* _Task goal_: Starting with the line containing "- COMT (catechol-O-methyltransferase)" and going on through the line containing "- CYLD (CYLD lysine 63 deubiquitinase)", return the lines of the data below exactly, and only those.
━━━━━━━━━━━━━━━━━━━━━━━━━━━━━━
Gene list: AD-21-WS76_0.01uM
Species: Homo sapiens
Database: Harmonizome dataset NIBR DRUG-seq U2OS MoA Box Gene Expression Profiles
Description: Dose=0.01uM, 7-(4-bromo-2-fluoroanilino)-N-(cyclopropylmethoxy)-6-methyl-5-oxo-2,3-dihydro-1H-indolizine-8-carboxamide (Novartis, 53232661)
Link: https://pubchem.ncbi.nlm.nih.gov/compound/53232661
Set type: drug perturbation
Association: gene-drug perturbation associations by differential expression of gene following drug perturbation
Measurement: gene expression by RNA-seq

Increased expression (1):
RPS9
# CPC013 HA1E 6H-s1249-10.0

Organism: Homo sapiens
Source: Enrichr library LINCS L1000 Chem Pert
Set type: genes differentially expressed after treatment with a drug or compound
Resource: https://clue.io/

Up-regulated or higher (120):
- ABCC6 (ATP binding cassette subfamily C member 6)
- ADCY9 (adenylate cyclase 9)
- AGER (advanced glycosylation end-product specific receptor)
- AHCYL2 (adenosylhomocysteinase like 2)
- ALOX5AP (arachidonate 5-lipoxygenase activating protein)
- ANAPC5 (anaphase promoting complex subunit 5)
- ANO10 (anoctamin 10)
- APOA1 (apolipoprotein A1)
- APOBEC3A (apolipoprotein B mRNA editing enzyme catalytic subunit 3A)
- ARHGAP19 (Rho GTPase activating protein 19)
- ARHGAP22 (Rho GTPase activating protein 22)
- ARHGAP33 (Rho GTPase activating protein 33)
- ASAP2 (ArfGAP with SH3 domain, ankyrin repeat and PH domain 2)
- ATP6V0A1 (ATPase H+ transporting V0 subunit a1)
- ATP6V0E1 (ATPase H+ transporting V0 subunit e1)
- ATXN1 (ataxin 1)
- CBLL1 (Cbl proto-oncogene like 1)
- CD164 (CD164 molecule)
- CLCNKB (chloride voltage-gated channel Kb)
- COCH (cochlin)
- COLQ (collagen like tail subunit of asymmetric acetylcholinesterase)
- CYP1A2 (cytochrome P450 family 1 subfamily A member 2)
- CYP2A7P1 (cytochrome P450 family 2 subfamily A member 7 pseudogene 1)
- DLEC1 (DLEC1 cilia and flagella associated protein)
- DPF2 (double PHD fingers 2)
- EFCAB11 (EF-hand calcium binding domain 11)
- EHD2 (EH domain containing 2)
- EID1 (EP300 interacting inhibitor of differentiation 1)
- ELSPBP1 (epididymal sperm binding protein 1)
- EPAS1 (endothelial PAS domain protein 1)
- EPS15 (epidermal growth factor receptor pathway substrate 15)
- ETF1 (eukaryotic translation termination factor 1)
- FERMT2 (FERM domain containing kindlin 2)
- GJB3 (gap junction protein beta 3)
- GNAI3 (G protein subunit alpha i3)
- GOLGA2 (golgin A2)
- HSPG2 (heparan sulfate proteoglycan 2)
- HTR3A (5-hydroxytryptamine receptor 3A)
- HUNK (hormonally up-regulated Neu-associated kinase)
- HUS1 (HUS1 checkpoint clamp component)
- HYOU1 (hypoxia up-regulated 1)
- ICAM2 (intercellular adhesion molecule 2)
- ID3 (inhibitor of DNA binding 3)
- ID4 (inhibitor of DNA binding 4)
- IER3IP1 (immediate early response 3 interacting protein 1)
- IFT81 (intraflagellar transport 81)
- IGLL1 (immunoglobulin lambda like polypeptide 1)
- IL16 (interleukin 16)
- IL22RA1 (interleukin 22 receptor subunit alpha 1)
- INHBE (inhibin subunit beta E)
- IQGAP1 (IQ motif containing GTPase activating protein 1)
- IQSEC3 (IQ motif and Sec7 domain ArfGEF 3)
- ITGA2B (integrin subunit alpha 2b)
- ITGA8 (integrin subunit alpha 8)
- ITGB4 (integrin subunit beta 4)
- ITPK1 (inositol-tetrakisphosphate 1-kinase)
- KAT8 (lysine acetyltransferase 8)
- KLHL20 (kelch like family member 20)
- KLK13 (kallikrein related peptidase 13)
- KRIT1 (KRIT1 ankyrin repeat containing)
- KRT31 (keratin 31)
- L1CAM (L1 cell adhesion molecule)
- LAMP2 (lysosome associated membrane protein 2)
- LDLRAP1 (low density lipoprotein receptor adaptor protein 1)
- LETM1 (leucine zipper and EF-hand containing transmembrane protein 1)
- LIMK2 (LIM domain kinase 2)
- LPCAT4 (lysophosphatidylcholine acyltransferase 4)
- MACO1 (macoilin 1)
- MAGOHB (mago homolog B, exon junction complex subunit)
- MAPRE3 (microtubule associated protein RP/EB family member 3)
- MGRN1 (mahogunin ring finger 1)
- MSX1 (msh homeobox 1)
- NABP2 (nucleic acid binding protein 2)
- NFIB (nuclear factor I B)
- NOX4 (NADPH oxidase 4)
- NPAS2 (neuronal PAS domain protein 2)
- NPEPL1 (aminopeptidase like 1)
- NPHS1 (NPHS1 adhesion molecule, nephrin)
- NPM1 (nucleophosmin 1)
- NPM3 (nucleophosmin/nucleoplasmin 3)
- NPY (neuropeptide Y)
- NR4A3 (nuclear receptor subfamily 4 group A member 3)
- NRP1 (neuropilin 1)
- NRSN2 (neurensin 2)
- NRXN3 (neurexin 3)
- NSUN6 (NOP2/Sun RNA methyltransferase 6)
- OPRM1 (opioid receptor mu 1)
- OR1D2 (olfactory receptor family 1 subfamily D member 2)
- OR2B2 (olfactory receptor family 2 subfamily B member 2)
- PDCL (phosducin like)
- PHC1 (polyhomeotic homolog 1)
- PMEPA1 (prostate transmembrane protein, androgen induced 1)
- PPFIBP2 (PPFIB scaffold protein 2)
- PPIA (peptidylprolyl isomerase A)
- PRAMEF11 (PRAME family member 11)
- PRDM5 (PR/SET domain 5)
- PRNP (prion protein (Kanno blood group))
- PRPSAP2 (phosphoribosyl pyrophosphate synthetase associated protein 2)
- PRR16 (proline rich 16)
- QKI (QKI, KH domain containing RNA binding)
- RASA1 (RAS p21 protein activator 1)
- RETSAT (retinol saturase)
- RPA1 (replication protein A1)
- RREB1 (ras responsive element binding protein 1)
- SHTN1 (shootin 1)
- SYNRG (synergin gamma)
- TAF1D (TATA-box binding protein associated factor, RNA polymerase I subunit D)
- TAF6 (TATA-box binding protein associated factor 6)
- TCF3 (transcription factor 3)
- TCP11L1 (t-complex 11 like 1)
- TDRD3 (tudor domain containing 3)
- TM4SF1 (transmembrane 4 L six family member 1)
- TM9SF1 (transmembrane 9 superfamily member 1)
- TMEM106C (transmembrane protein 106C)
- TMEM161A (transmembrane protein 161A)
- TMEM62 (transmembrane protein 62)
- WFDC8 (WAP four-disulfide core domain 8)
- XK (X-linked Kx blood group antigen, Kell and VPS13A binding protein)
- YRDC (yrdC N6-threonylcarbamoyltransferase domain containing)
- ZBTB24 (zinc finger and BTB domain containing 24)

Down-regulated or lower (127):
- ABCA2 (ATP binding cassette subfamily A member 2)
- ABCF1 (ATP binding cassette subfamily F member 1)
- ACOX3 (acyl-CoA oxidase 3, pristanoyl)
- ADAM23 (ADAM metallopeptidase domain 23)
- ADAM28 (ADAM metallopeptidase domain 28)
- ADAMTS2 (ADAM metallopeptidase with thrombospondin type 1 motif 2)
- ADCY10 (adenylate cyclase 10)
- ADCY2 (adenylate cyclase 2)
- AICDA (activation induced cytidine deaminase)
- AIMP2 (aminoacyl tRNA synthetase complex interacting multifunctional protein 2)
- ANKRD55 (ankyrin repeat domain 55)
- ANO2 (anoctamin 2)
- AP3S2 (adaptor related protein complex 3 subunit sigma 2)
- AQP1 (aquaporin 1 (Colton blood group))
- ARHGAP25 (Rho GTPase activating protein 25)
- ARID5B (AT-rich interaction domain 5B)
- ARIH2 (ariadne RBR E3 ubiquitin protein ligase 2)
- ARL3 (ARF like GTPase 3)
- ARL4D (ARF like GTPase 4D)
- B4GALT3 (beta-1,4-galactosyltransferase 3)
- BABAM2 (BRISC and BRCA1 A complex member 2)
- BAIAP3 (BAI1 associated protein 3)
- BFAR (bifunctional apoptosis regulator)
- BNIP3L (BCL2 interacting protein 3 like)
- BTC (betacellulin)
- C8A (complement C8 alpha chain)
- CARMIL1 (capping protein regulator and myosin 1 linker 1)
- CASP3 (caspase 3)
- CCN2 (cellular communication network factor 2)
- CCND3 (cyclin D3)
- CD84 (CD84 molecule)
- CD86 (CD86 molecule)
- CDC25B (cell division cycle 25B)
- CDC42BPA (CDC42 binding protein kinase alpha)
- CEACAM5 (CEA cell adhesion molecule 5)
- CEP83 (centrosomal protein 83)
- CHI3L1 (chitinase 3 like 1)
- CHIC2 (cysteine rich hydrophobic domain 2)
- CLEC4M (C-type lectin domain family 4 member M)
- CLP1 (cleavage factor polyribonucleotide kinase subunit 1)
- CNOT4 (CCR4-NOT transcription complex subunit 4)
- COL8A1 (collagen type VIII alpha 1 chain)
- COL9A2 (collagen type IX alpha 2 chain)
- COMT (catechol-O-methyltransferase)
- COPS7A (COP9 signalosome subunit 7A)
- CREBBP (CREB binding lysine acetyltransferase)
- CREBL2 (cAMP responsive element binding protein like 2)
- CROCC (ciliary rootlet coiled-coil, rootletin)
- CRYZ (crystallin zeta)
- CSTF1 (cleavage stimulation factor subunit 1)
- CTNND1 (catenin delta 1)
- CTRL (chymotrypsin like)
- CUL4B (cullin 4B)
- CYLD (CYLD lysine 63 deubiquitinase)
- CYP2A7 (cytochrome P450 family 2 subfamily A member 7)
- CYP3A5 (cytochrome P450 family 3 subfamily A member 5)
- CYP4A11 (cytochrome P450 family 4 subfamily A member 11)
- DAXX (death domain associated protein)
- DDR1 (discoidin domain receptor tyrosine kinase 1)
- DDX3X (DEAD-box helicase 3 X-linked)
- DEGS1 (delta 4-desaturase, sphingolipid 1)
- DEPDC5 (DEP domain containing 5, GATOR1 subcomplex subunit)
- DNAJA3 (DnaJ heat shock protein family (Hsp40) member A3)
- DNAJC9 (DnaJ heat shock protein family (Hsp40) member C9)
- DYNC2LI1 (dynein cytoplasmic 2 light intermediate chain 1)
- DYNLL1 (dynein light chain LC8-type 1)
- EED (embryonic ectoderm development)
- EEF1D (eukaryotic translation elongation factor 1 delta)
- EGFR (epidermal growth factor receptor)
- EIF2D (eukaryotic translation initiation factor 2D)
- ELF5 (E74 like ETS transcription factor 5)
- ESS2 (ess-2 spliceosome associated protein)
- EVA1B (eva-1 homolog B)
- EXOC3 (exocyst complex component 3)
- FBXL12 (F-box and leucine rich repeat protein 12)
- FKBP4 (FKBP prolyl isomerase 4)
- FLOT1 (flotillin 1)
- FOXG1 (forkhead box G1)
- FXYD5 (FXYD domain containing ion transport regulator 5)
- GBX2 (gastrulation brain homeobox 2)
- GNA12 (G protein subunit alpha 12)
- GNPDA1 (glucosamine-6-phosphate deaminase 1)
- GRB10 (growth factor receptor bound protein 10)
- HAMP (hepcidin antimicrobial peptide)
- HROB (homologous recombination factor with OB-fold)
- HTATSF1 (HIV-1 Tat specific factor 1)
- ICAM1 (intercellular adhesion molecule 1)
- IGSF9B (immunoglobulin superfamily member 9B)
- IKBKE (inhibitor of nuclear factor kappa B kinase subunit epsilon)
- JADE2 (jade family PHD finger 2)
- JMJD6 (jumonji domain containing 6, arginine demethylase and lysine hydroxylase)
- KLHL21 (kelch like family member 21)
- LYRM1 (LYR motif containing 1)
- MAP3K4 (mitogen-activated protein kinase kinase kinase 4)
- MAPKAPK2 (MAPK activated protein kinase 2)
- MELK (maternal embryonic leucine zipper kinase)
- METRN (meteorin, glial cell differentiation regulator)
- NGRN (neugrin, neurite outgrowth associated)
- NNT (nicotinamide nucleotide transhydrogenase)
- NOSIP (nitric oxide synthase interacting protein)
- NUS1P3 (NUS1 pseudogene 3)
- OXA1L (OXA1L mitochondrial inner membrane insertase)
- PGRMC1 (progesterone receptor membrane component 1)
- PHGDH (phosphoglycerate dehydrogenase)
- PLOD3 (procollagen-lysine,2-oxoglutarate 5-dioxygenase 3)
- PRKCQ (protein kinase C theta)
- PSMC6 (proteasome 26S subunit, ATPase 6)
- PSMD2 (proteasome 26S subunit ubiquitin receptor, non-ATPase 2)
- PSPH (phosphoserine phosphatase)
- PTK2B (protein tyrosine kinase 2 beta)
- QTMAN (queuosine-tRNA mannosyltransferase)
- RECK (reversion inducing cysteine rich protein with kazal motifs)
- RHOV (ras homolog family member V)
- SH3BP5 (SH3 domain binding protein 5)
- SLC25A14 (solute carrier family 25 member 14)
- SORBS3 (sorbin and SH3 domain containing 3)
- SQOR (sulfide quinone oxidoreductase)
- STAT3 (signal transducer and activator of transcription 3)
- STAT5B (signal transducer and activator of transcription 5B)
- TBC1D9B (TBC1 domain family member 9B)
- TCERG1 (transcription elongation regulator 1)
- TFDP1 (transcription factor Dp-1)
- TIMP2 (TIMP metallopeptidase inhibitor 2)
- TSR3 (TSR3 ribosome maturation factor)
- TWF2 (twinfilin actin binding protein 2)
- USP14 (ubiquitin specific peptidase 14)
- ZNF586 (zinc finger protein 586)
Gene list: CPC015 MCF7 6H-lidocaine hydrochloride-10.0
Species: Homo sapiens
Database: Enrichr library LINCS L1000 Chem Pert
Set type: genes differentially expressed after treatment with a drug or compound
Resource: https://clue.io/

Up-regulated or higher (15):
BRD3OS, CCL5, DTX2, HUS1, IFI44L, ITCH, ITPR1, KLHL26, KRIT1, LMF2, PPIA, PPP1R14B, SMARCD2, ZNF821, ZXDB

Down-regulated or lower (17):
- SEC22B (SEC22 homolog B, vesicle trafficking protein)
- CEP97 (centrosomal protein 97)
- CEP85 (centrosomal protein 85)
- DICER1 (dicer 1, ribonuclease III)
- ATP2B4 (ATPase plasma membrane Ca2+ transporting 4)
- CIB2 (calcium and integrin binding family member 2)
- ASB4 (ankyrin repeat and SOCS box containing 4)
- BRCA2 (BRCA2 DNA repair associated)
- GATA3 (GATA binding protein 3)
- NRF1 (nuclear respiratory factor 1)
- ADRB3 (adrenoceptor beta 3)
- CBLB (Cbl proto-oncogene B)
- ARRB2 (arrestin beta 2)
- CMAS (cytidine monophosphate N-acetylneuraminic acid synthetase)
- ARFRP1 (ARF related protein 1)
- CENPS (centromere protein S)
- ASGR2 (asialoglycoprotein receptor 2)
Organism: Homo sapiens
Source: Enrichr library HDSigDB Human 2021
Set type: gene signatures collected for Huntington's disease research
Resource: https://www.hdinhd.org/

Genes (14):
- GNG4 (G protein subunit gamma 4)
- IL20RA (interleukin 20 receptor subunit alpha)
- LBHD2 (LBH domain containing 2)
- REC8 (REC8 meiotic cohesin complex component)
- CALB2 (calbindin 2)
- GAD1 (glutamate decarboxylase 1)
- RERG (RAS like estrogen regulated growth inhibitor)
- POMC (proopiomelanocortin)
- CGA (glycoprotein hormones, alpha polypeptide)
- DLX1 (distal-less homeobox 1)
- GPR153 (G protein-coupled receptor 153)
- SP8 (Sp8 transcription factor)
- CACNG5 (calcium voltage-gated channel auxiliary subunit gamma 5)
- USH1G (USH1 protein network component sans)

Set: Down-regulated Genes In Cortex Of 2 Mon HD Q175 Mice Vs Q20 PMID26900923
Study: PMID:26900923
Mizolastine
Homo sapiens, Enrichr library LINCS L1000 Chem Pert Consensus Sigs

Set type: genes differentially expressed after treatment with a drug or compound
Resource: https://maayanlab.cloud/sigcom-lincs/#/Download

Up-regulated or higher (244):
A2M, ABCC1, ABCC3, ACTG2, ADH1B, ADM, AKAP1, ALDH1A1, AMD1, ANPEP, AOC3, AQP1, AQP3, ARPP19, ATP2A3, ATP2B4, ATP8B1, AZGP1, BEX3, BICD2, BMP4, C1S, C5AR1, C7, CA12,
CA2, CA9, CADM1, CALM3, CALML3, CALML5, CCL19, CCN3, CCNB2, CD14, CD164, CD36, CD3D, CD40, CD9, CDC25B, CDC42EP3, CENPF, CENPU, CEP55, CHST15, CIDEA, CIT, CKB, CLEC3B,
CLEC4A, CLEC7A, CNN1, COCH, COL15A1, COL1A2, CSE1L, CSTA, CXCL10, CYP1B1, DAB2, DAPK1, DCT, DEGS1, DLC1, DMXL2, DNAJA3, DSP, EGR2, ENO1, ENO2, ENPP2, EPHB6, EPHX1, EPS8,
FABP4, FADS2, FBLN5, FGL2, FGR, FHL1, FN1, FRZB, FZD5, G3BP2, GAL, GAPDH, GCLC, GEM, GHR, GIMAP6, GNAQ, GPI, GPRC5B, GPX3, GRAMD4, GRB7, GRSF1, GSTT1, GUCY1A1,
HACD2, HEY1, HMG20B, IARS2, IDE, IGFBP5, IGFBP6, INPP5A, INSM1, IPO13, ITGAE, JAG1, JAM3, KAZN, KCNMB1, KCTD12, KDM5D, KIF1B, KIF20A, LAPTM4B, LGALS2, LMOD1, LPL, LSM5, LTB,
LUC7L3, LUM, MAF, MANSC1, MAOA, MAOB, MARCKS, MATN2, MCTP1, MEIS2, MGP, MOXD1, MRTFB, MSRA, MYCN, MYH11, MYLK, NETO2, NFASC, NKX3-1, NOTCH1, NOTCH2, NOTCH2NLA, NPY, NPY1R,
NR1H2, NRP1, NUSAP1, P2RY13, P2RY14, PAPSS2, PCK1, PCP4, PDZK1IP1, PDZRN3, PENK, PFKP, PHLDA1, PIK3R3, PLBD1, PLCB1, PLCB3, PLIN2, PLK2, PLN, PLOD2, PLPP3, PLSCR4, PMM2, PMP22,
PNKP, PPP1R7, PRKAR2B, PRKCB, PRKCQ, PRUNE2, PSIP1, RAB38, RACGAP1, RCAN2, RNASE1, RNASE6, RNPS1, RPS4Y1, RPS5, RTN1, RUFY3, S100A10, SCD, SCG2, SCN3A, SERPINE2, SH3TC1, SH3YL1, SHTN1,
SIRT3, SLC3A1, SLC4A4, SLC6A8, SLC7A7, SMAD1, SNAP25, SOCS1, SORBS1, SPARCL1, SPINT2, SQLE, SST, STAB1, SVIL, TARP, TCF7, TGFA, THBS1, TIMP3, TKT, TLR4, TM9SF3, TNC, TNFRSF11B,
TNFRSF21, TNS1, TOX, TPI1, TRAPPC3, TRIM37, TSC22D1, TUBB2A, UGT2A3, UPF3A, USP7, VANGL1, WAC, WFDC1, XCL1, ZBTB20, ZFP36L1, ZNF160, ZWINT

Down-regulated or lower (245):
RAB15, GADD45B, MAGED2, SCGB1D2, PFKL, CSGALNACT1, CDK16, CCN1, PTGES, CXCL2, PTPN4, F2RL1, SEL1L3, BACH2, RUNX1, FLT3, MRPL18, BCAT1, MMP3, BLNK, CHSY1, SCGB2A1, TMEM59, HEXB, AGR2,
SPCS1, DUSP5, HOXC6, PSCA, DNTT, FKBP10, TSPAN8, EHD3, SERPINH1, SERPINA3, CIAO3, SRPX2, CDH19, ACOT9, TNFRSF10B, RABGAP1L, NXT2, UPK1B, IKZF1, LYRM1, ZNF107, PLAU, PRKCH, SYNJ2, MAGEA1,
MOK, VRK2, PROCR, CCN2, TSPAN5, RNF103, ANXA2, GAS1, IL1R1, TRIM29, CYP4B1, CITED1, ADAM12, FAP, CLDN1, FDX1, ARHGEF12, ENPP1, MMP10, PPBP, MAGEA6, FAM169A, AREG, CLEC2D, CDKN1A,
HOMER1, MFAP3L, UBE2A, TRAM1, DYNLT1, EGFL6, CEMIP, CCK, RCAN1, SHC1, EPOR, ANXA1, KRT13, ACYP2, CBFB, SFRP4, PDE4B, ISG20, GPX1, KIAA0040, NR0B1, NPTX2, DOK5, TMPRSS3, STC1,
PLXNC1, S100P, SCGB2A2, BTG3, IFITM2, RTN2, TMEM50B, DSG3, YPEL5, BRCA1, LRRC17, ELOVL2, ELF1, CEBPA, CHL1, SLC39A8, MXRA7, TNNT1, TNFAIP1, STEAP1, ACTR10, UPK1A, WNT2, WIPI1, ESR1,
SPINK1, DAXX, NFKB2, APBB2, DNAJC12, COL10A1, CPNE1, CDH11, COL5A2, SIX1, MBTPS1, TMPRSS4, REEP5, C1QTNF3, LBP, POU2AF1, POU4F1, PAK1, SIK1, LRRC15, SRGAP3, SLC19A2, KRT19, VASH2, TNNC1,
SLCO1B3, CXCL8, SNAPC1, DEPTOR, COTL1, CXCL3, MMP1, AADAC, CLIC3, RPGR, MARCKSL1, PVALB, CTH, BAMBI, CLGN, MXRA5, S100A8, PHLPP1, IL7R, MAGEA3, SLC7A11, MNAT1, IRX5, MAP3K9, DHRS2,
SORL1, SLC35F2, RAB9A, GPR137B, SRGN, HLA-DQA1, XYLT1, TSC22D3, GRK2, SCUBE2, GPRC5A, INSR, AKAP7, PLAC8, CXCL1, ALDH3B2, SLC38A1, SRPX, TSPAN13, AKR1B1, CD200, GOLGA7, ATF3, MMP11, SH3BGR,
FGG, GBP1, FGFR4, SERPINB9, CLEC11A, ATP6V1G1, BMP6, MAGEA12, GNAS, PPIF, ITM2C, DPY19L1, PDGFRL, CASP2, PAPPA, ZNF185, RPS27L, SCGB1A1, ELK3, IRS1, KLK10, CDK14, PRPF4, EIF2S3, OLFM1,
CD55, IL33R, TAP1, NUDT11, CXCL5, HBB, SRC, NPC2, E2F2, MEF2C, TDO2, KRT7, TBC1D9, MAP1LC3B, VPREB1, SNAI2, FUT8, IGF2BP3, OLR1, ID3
━━━━━━━━━━━━━━━━━━━━━━━━━━━━━━
* _Output_:
- COMT (catechol-O-methyltransferase)
- COPS7A (COP9 signalosome subunit 7A)
- CREBBP (CREB binding lysine acetyltransferase)
- CREBL2 (cAMP responsive element binding protein like 2)
- CROCC (ciliary rootlet coiled-coil, rootletin)
- CRYZ (crystallin zeta)
- CSTF1 (cleavage stimulation factor subunit 1)
- CTNND1 (catenin delta 1)
- CTRL (chymotrypsin like)
- CUL4B (cullin 4B)
- CYLD (CYLD lysine 63 deubiquitinase)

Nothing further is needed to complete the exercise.